Physics-informed learning of governing equations from scarce data

Harnessing data to discover the underlying governing laws or equations that describe the behavior of complex physical systems can significantly advance our modeling, simulation and understanding of such systems in various science and engineering disciplines. This work introduces a novel approach called physics-informed neural network with sparse regression to discover governing partial differential equations from scarce and noisy data for nonlinear spatiotemporal systems. In particular, this discovery approach seamlessly integrates the strengths of deep neural networks for rich representation learning, physics embedding, automatic differentiation and sparse regression to approximate the solution of system variables, compute essential derivatives, as well as identify the key derivative terms and parameters that form the structure and explicit expression of the equations.

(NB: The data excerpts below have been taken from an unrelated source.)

EMBL GEMs Flexilinea flocculi TC1: Cofactor and Prosthetic Group Biosynthesis
Organism: Flexilinea flocculi TC1
56 reactions and 37 genes.
The model file names no subsystems; reactions are grouped by the subsystem or pathway that their identifiers have in BiGG, VMH, KEGG or MetaCyc.

1. 4-aminobenzoate synthase, EC 4.1.3.38
   4-amino-4-deoxychorismate -> 4-Aminobenzoate + H+ + Pyruvate  (cytosol)
   Genes: WP_062280406.1

2. Dihydropteroate synthase, EC 2.5.1.15
   4-Aminobenzoate + 6-hydroxymethyl-dihydropterin pyrophosphate -> Dihydropteroate + Diphosphate  (cytosol)
   Genes: WP_062276881.1

3. Dihydrofolate synthase, EC 6.3.2.17
   ATP + Dihydropteroate + L-Glutamate -> ADP + 7,8-Dihydrofolate + H+ + Phosphate  (cytosol)
   Genes: WP_062276881.1 or WP_062282405.1

4. Dihydrofolate reductase, EC 1.5.1.3
   7,8-Dihydrofolate + H+ + NADPH <-> NADP+ + 5,6,7,8-Tetrahydrofolate  (cytosol)

5. Biotin synthase, EC 2.8.1.6
   Dethiobiotin + 2 Sulfur <-> Biotin + Hydrogen sulfide  (cytosol)

6. Chorismate pyruvate lyase, EC 4.1.3.40
   Chorismate -> 4-Hydroxybenzoate + Pyruvate  (cytosol)

7. Erythrose 4-phosphate dehydrogenase, EC 1.2.1.72
   D-Erythrose 4-phosphate + H2O + NAD+ <-> 4-Phospho-D-erythronate + 2 H+ + NADH  (cytosol)
   Genes: WP_062282884.1

8. Erythronate 4-phosphate (4per) dehydrogenase, EC 1.1.1.290
   4-Phospho-D-erythronate + NAD+ <-> H+ + NADH + 2-Oxo-3-hydroxy-4-phosphobutanoate  (cytosol)

9. O-Phospho-4-hydroxy-L-threonine:2-oxoglutarate aminotransferase, EC 2.6.1.52
   L-Glutamate + 2-Oxo-3-hydroxy-4-phosphobutanoate <-> 2-Oxoglutarate + O-Phospho-4-hydroxy-L-threonine  (cytosol)
   Genes: WP_062277186.1 or WP_062283052.1

10. 4-Hydroxy-L-threonine synthase, EC 4.2.3.1
   H2O + O-Phospho-4-hydroxy-L-threonine -> 4-Hydroxy-L-threonine + Phosphate  (cytosol)
   Genes: WP_062278151.1

11. 4-Hydroxy-L-threonine kinase, EC 2.7.1
   4-Hydroxy-L-threonine + ATP -> ADP + H+ + O-Phospho-4-hydroxy-L-threonine  (cytosol)

12. GDP diphosphokinase, EC 2.7.6.5
   ATP + GDP -> AMP + H+ + Guanosine 3',5'-bis(diphosphate)  (cytosol)

13. Guanosine-3',5'-bis(diphosphate) 3'-diphosphatase, EC 3.1.7.2
   H2O + Guanosine 3',5'-bis(diphosphate) -> GDP + Diphosphate  (cytosol)
   Genes: WP_062278548.1

14. Glutathione oxidoreductase, EC 1.8.1.7
   Oxidized glutathione + H+ + NADPH <-> 2 Reduced glutathione + NADP+  (cytosol)

15. GTP cyclohydrolase I, EC 3.5.4.16
   GTP + H2O -> 2-Amino-4-hydroxy-6-(erythro-1,2,3-trihydroxypropyl)dihydropteridine triphosphate + Formate + H+  (cytosol)
   Genes: WP_082174785.1

16. Dihydroneopterin triphosphate pyrophosphatase, EC 3.6.1.67
   2-Amino-4-hydroxy-6-(erythro-1,2,3-trihydroxypropyl)dihydropteridine triphosphate + H2O -> Dihydroneopterin monophosphate + H+ + Diphosphate  (cytosol)
   Genes: WP_062277471.1

17. Dihydroneopterin monophosphate dephosphorylase, EC 3.6.1.-
   Dihydroneopterin monophosphate + H2O -> Dihydroneopterin + Phosphate  (cytosol)

18. Dihydroneopterin aldolase reversible, EC 4.1.2.25
   Dihydroneopterin <-> 6-hydroxymethyl dihydropterin + Glycolaldehyde  (cytosol)
   Genes: WP_062278680.1 or WP_062280656.1

19. 6-hydroxymethyl-dihydropterin pyrophosphokinase, EC 2.7.6.3
   6-hydroxymethyl dihydropterin + ATP -> 6-hydroxymethyl-dihydropterin pyrophosphate + AMP + H+  (cytosol)

20. GTP diphosphokinase, EC 2.7.6.5
   ATP + GTP -> AMP + Guanosine 3'-diphosphate 5'-triphosphate + H+  (cytosol)
   Genes: WP_062283378.1

21. Guanosine 3'-diphosphate 5'-triphosphate 3'-diphosphatase, EC 3.1.7.2
   Guanosine 3'-diphosphate 5'-triphosphate + H2O -> GTP + Diphosphate  (cytosol)
   Genes: WP_062278548.1

22. Isopentenyl-diphosphate D-isomerase, EC 5.3.3.2
   Isopentenyl diphosphate <-> Dimethylallyl diphosphate  (cytosol)
   Genes: WP_062282673.1

23. Dimethylallyltranstransferase, EC 2.5.1.1
   Dimethylallyl diphosphate + Isopentenyl diphosphate -> Geranyl diphosphate + Diphosphate  (cytosol)
   Genes: WP_062282670.1

24. Geranyltranstransferase, EC 2.5.1.10
   Geranyl diphosphate + Isopentenyl diphosphate -> Farnesyl diphosphate + Diphosphate  (cytosol)

25. Octaprenyl pyrophosphate synthase, EC 2.5.1.90
   Farnesyl diphosphate + 5 Isopentenyl diphosphate -> All-trans-Octaprenyl diphosphate + 5 Diphosphate  (cytosol)

26. 1,4-dihydroxy-2-naphthoate octaprenyltransferase
   1,4-Dihydroxy-2-naphthoate + All-trans-Octaprenyl diphosphate -> 2-Demethylmenaquinone 8 + CO2 + H+ + Diphosphate  (cytosol)

27. S-adenosylmethione:2-demethylmenaquinone methyltransferase
   2-Demethylmenaquinone 8 + S-Adenosyl-L-methionine -> S-Adenosyl-L-homocysteine + H+ + Menaquinone 8  (cytosol)
   Genes: WP_062278322.1 or WP_082174640.1

28. Undecaprenyl diphosphate synthase, EC 2.5.1, 2.5.1.31, 2.5.1.
   Farnesyl diphosphate + 8 Isopentenyl diphosphate -> 8 Diphosphate + Undecaprenyl diphosphate  (cytosol)
   Genes: WP_062277149.1

29. NAD diphosphatase, EC 3.6.1.9
   H2O + NAD+ -> AMP + 2 H+ + NMN  (cytosol)
   Genes: WP_062281763.1

30. Nicotinamide-nucleotide adenylyltransferase, EC 2.7.7.18
   ATP + H+ + NMN -> NAD+ + Diphosphate  (cytosol)
   Genes: WP_062279810.1

31. NAD kinase, EC 2.7.1.23
   ATP + NAD+ -> ADP + H+ + NADP+  (cytosol)
   Genes: WP_062276907.1

32. NAD synthase (nh3), EC 6.3.1.5
   ATP + Deamino-NAD+ + Ammonium -> AMP + H+ + NAD+ + Diphosphate  (cytosol)
   Genes: WP_062279627.1

33. Nicotinamidase, EC 3.5.1.19
   H2O + Nicotinamide -> Nicotinate + Ammonium  (cytosol)
   Genes: WP_062278478.1 or WP_062280606.1

34. Naphthoate synthase, EC 4.1.3.36
   O-Succinylbenzoyl-CoA -> CoA + 1,4-Dihydroxy-2-naphthoate  (cytosol)

35. Pantothenate kinase, EC 2.7.1.33
   ATP + (R)-Pantothenate -> D-4'-Phosphopantothenate + ADP + H+  (cytosol)
   Genes: WP_062278310.1 or WP_062281860.1

36. Phosphopantothenate-cysteine ligase, EC 6.3.2.5
   D-4'-Phosphopantothenate + CTP + L-Cysteine -> N-((R)-4-Phosphopantothenoyl)-L-cysteine + CMP + H+ + Diphosphate  (cytosol)
   Genes: WP_062281857.1

37. Phosphopantothenoylcysteine decarboxylase, EC 4.1.1.36
   N-((R)-4-Phosphopantothenoyl)-L-cysteine + H+ -> CO2 + Pantetheine 4'-phosphate  (cytosol)
   Genes: WP_062281857.1

38. Pantetheine-phosphate adenylyltransferase, EC 2.7.7.3
   ATP + H+ + Pantetheine 4'-phosphate -> Dephospho-CoA + Diphosphate  (cytosol)
   Genes: WP_062279146.1

39. Dephospho-CoA kinase, EC 2.7.1.24
   ATP + Dephospho-CoA -> ADP + CoA + H+  (cytosol)
   Genes: WP_062280457.1

40. Pyridoxal kinase, EC 2.7.1.35
   ATP + Pyridoxal -> ADP + H+ + Pyridoxal 5'-phosphate  (cytosol)

41. D-alanine transaminase
   D-Alanine + Pyridoxal 5'-phosphate -> Pyridoxamine 5'-phosphate + Pyruvate  (cytosol)
   Genes: WP_062283187.1

42. Hypothetical enyme, EC 3.1.3.74
   H2O + Pyridoxamine 5'-phosphate -> Phosphate + Pyridoxamine  (cytosol)
   Genes: WP_062282437.1

43. Pyridoxamine 5'-phosphate oxidase, EC 1.4.3.5
   H2O + O2 + Pyridoxamine 5'-phosphate -> Hydrogen peroxide + Ammonium + Pyridoxal 5'-phosphate  (cytosol)

44. Alanine transaminase
   L-Alanine + Pyridoxal 5'-phosphate -> Pyridoxamine 5'-phosphate + Pyruvate  (cytosol)
   Genes: WP_062283187.1

45. Riboflavin kinase, EC 2.7.1.26
   ATP + Riboflavin -> ADP + FMN + H+  (cytosol)
   Genes: WP_062283543.1

46. FMN adenylyltransferase, EC 2.7.7.2
   ATP + FMN + H+ -> FAD + Diphosphate  (cytosol)
   Genes: WP_062283543.1

47. Ribosylnicotinamide kinase, EC 2.7.1.22
   ATP + N Ribosylnicotinamide C11H15N2O5 -> ADP + H+ + NMN  (cytosol)
   Genes: WP_062279378.1

48. Thiamine kinase, EC 2.7.1.89
   ATP + Thiamin -> ADP + H+ + Thiamin monophosphate  (cytosol)

49. Thiamine-phosphate kinase, EC 2.7.4.16
   ATP + Thiamin monophosphate -> ADP + Thiamine diphosphate  (cytosol)

50. 5'-deoxyadenosine nuclosidase
   5'-Deoxyadenosine + H2O -> 5'-deoxyribose + Adenine  (cytosol)

51. Biotin synthase
   [2Fe-2S] iron-sulfur cluster + S-Adenosyl-L-methionine + Dethiobiotin -> [2Fe-1S] desulfurated iron-sulfur cluster + Biotin + 5'-Deoxyadenosine + H+ + L-Methionine  (cytosol)

52. ISC [2Fe-2S] regeneration
   [2Fe-1S] desulfurated iron-sulfur cluster + IscS with bound sulfur + IscU scaffold protein -> 4 H+ + IscS sulfur acceptor protein + IscU with bound [2Fe-2S] cluster  (cytosol)
   Genes: WP_062279415.1 and WP_062282104.1

53. ISC Cysteine desulfuration
   L-Cysteine + IscS sulfur acceptor protein -> L-Alanine + IscS with bound sulfur  (cytosol)
   Genes: WP_062282104.1 or WP_062282320.1

54. ISC [2Fe-2S] Transfer
   4 H+ + IscU with bound [2Fe-2S] cluster -> [2Fe-2S] iron-sulfur cluster + IscU scaffold protein  (cytosol)

55. Pyridoxine 5-phosphate phosphatase, EC 3.1.3.74
   H2O + Pyridoxine 5'-phosphate -> Phosphate + Pyridoxine  (cytosol)
   Genes: WP_062279054.1 or WP_062282437.1

56. Pyridoxine kinase, EC 2.7.1.35
   ATP + Pyridoxine -> ADP + H+ + Pyridoxine 5'-phosphate  (cytosol)
One subsystem of EMBL GEMs Parapedobacter composti DSM 22900, a genome-scale metabolic model of Parapedobacter composti DSM 22900: 3 reactions and 4 genes.
The model file names no subsystems; reactions are grouped by the subsystem or pathway that their identifiers have in BiGG, VMH, KEGG or MetaCyc.

reaction | equation | compartment | EC | gene rule | PMID
Beta-glucosidase | H2O + Cellobiose -> 2 D-Glucose | cytosol | 3.2.1.74 | WP_090973841.1 | -
Alpha glucosidase | H2O + Maltose -> 2 D-Glucose | cytosol | 3.2.1.20 | WP_090973629.1 or WP_090973720.1 | -
Maltose phosphorylase | Maltose + Phosphate -> D-Glucose + Beta D Glucose 1 phosphate | cytosol | 2.4.1.8 | WP_079714893.1 | -

Genes: WP_090973841.1, WP_090973629.1, WP_090973720.1, WP_079714893.1

Subsystem: Starch and sucrose metabolism
evm_27.TU.AmTr_v1.0_scaffold00059.149 evm_27.TU.AmTr_v1.0_scaffold00030.93 evm_27.TU.AmTr_v1.0_scaffold00058.114 evm_27.TU.AmTr_v1.0_scaffold00184.11 evm_27.TU.AmTr_v1.0_scaffold00003.70 evm_27.TU.AmTr_v1.0_scaffold00045.128 evm_27.TU.AmTr_v1.0_scaffold00159.12 evm_27.TU.AmTr_v1.0_scaffold00008.99 evm_27.TU.AmTr_v1.0_scaffold00065.65 evm_27.TU.AmTr_v1.0_scaffold00016.350 evm_27.TU.AmTr_v1.0_scaffold00044.153 evm_27.TU.AmTr_v1.0_scaffold00046.134 evm_27.TU.AmTr_v1.0_scaffold00016.157 evm_27.TU.AmTr_v1.0_scaffold00013.47 evm_27.TU.AmTr_v1.0_scaffold00084.4 evm_27.TU.AmTr_v1.0_scaffold00076.60 evm_27.TU.AmTr_v1.0_scaffold00075.35 evm_27.TU.AmTr_v1.0_scaffold00023.217 evm_27.TU.AmTr_v1.0_scaffold00080.77 evm_27.TU.AmTr_v1.0_scaffold00028.57 evm_27.TU.AmTr_v1.0_scaffold00039.119 evm_27.TU.AmTr_v1.0_scaffold00160.10 evm_27.TU.AmTr_v1.0_scaffold00109.79 evm_27.TU.AmTr_v1.0_scaffold00059.209 evm_27.TU.AmTr_v1.0_scaffold00077.163
evm_27.TU.AmTr_v1.0_scaffold00039.204 evm_27.TU.AmTr_v1.0_scaffold00017.172 evm_27.TU.AmTr_v1.0_scaffold00025.396 evm_27.TU.AmTr_v1.0_scaffold00101.124 evm_27.TU.AmTr_v1.0_scaffold00047.90 evm_27.TU.AmTr_v1.0_scaffold00045.89 evm_27.TU.AmTr_v1.0_scaffold00049.125 evm_27.TU.AmTr_v1.0_scaffold00036.26 evm_27.TU.AmTr_v1.0_scaffold00040.153 evm_27.TU.AmTr_v1.0_scaffold00006.229 evm_27.TU.AmTr_v1.0_scaffold00040.298 evm_27.TU.AmTr_v1.0_scaffold00010.98 evm_27.TU.AmTr_v1.0_scaffold00010.337 evm_27.TU.AmTr_v1.0_scaffold00103.100 evm_27.TU.AmTr_v1.0_scaffold00038.93 evm_27.TU.AmTr_v1.0_scaffold00024.38 evm_27.TU.AmTr_v1.0_scaffold00019.125 evm_27.TU.AmTr_v1.0_scaffold00025.312 evm_27.TU.AmTr_v1.0_scaffold00029.181 evm_27.TU.AmTr_v1.0_scaffold00053.120 evm_27.TU.AmTr_v1.0_scaffold00199.12 evm_27.TU.AmTr_v1.0_scaffold00057.246 evm_27.TU.AmTr_v1.0_scaffold00029.420 evm_27.TU.AmTr_v1.0_scaffold00019.230 evm_27.TU.AmTr_v1.0_scaffold00014.119
evm_27.TU.AmTr_v1.0_scaffold00016.159 evm_27.TU.AmTr_v1.0_scaffold00030.72 evm_27.TU.AmTr_v1.0_scaffold00011.146 evm_27.TU.AmTr_v1.0_scaffold00080.56 evm_27.TU.AmTr_v1.0_scaffold00079.77 evm_27.TU.AmTr_v1.0_scaffold00057.61 evm_27.TU.AmTr_v1.0_scaffold00021.57 evm_27.TU.AmTr_v1.0_scaffold00011.168 evm_27.TU.AmTr_v1.0_scaffold00003.145 evm_27.TU.AmTr_v1.0_scaffold00138.7 evm_27.TU.AmTr_v1.0_scaffold00032.173 evm_27.TU.AmTr_v1.0_scaffold00032.83 evm_27.TU.AmTr_v1.0_scaffold00925.1 evm_27.TU.AmTr_v1.0_scaffold00078.88 evm_27.TU.AmTr_v1.0_scaffold00008.128 evm_27.TU.AmTr_v1.0_scaffold00025.340 evm_27.TU.AmTr_v1.0_scaffold00016.48 evm_27.TU.AmTr_v1.0_scaffold00135.9 evm_27.TU.AmTr_v1.0_scaffold00005.116 evm_27.TU.AmTr_v1.0_scaffold00065.130 evm_27.TU.AmTr_v1.0_scaffold00111.88 evm_27.TU.AmTr_v1.0_scaffold00032.240 evm_27.TU.AmTr_v1.0_scaffold00044.238 evm_27.TU.AmTr_v1.0_scaffold00007.29 evm_27.TU.AmTr_v1.0_scaffold00099.129
evm_27.TU.AmTr_v1.0_scaffold00055.37 evm_27.TU.AmTr_v1.0_scaffold00014.80 evm_27.TU.AmTr_v1.0_scaffold00024.136 evm_27.TU.AmTr_v1.0_scaffold00071.40 evm_27.TU.AmTr_v1.0_scaffold00017.32 evm_27.TU.AmTr_v1.0_scaffold00086.21 evm_27.TU.AmTr_v1.0_scaffold00030.166 evm_27.TU.AmTr_v1.0_scaffold00017.129 evm_27.TU.AmTr_v1.0_scaffold00044.114 evm_27.TU.AmTr_v1.0_scaffold00069.32 evm_27.TU.AmTr_v1.0_scaffold00110.68 evm_27.TU.AmTr_v1.0_scaffold00062.29 evm_27.TU.AmTr_v1.0_scaffold00017.126 evm_27.TU.AmTr_v1.0_scaffold00058.68 evm_27.TU.AmTr_v1.0_scaffold00017.271 evm_27.TU.AmTr_v1.0_scaffold00026.39 evm_27.TU.AmTr_v1.0_scaffold00066.113 evm_27.TU.AmTr_v1.0_scaffold00068.178 evm_27.TU.AmTr_v1.0_scaffold00021.110 evm_27.TU.AmTr_v1.0_scaffold00080.24 evm_27.TU.AmTr_v1.0_scaffold00041.56 evm_27.TU.AmTr_v1.0_scaffold00005.142 evm_27.TU.AmTr_v1.0_scaffold00066.118 evm_27.TU.AmTr_v1.0_scaffold00150.32 evm_27.TU.AmTr_v1.0_scaffold00033.163
evm_27.TU.AmTr_v1.0_scaffold00016.28 evm_27.TU.AmTr_v1.0_scaffold00058.43 evm_27.TU.AmTr_v1.0_scaffold00029.176 evm_27.TU.AmTr_v1.0_scaffold00009.98 evm_27.TU.AmTr_v1.0_scaffold00071.204 evm_27.TU.AmTr_v1.0_scaffold00079.81 evm_27.TU.AmTr_v1.0_scaffold00007.52 evm_27.TU.AmTr_v1.0_scaffold00007.379 evm_27.TU.AmTr_v1.0_scaffold00099.113 evm_27.TU.AmTr_v1.0_scaffold00083.21 evm_27.TU.AmTr_v1.0_scaffold00011.150 evm_27.TU.AmTr_v1.0_scaffold00125.2 evm_27.TU.AmTr_v1.0_scaffold00182.29 evm_27.TU.AmTr_v1.0_scaffold00025.399 evm_27.TU.AmTr_v1.0_scaffold00002.139 evm_27.TU.AmTr_v1.0_scaffold00009.91 evm_27.TU.AmTr_v1.0_scaffold00012.101 evm_27.TU.AmTr_v1.0_scaffold00130.57 evm_27.TU.AmTr_v1.0_scaffold00029.42 evm_27.TU.AmTr_v1.0_scaffold00019.26 evm_27.TU.AmTr_v1.0_scaffold00069.180 evm_27.TU.AmTr_v1.0_scaffold00003.34 evm_27.TU.AmTr_v1.0_scaffold00001.78 evm_27.TU.AmTr_v1.0_scaffold00022.279 evm_27.TU.AmTr_v1.0_scaffold00024.251
evm_27.TU.AmTr_v1.0_scaffold00004.126 evm_27.TU.AmTr_v1.0_scaffold00032.98 evm_27.TU.AmTr_v1.0_scaffold00047.129 evm_27.TU.AmTr_v1.0_scaffold00089.54 evm_27.TU.AmTr_v1.0_scaffold00145.17 evm_27.TU.AmTr_v1.0_scaffold00054.37 evm_27.TU.AmTr_v1.0_scaffold00136.37 evm_27.TU.AmTr_v1.0_scaffold00002.142 evm_27.TU.AmTr_v1.0_scaffold00184.23 evm_27.TU.AmTr_v1.0_scaffold00012.296 evm_27.TU.AmTr_v1.0_scaffold00011.78 evm_27.TU.AmTr_v1.0_scaffold00044.86 evm_27.TU.AmTr_v1.0_scaffold00072.64 evm_27.TU.AmTr_v1.0_scaffold00062.234 evm_27.TU.AmTr_v1.0_scaffold00034.102 evm_27.TU.AmTr_v1.0_scaffold00006.179 evm_27.TU.AmTr_v1.0_scaffold00160.12 evm_27.TU.AmTr_v1.0_scaffold00050.11 evm_27.TU.AmTr_v1.0_scaffold00058.39 evm_27.TU.AmTr_v1.0_scaffold00019.39 evm_27.TU.AmTr_v1.0_scaffold00029.141 evm_27.TU.AmTr_v1.0_scaffold00062.177 evm_27.TU.AmTr_v1.0_scaffold00014.85 evm_27.TU.AmTr_v1.0_scaffold01243.1 evm_27.TU.AmTr_v1.0_scaffold00001.293
evm_27.TU.AmTr_v1.0_scaffold00095.123 evm_27.TU.AmTr_v1.0_scaffold00142.76 evm_27.TU.AmTr_v1.0_scaffold00049.187 evm_27.TU.AmTr_v1.0_scaffold00030.45 evm_27.TU.AmTr_v1.0_scaffold00028.53 evm_27.TU.AmTr_v1.0_scaffold00024.246 evm_27.TU.AmTr_v1.0_scaffold00001.427 evm_27.TU.AmTr_v1.0_scaffold00055.131 evm_27.TU.AmTr_v1.0_scaffold00049.8 evm_27.TU.AmTr_v1.0_scaffold00092.125 evm_27.TU.AmTr_v1.0_scaffold00015.25 evm_27.TU.AmTr_v1.0_scaffold00146.48 evm_27.TU.AmTr_v1.0_scaffold00037.155 evm_27.TU.AmTr_v1.0_scaffold00147.51 evm_27.TU.AmTr_v1.0_scaffold00007.122 evm_27.TU.AmTr_v1.0_scaffold00062.181 evm_27.TU.AmTr_v1.0_scaffold00048.10 evm_27.TU.AmTr_v1.0_scaffold00009.182 evm_27.TU.AmTr_v1.0_scaffold00102.52 evm_27.TU.AmTr_v1.0_scaffold00003.109 evm_27.TU.AmTr_v1.0_scaffold00004.251 evm_27.TU.AmTr_v1.0_scaffold00001.307 evm_27.TU.AmTr_v1.0_scaffold00011.134 evm_27.TU.AmTr_v1.0_scaffold00110.115 evm_27.TU.AmTr_v1.0_scaffold00056.119
evm_27.TU.AmTr_v1.0_scaffold00069.188 evm_27.TU.AmTr_v1.0_scaffold00102.3 evm_27.TU.AmTr_v1.0_scaffold00185.17 evm_27.TU.AmTr_v1.0_scaffold00135.62 evm_27.TU.AmTr_v1.0_scaffold00002.301 evm_27.TU.AmTr_v1.0_scaffold00008.184 evm_27.TU.AmTr_v1.0_scaffold00008.192 evm_27.TU.AmTr_v1.0_scaffold00010.314 evm_27.TU.AmTr_v1.0_scaffold00004.88 evm_27.TU.AmTr_v1.0_scaffold00174.10 evm_27.TU.AmTr_v1.0_scaffold00171.17 evm_27.TU.AmTr_v1.0_scaffold00002.268 evm_27.TU.AmTr_v1.0_scaffold00040.228 evm_27.TU.AmTr_v1.0_scaffold00029.136 evm_27.TU.AmTr_v1.0_scaffold00111.25 evm_27.TU.AmTr_v1.0_scaffold00098.54 evm_27.TU.AmTr_v1.0_scaffold00053.39 evm_27.TU.AmTr_v1.0_scaffold00203.11 evm_27.TU.AmTr_v1.0_scaffold00025.252 evm_27.TU.AmTr_v1.0_scaffold00044.131 evm_27.TU.AmTr_v1.0_scaffold00151.13 evm_27.TU.AmTr_v1.0_scaffold00099.10 evm_27.TU.AmTr_v1.0_scaffold00080.76 evm_27.TU.AmTr_v1.0_scaffold00056.2 evm_27.TU.AmTr_v1.0_scaffold00092.26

The efficacy and robustness of this method are demonstrated, both numerically and experimentally, on discovering a variety of partial differential equation systems with different levels of data scarcity and noise accounting for different initial/boundary conditions. The resulting computational framework shows the potential for closed-form model discovery in practical applications where large and accurate datasets are intractable to capture.

Recovery of underlying governing laws or equations describing the evolution of complex systems from data can be challenging if dataset is damaged or incomplete. The authors propose a learning approach which allows to discover governing partial differential equations from scarce and noisy data.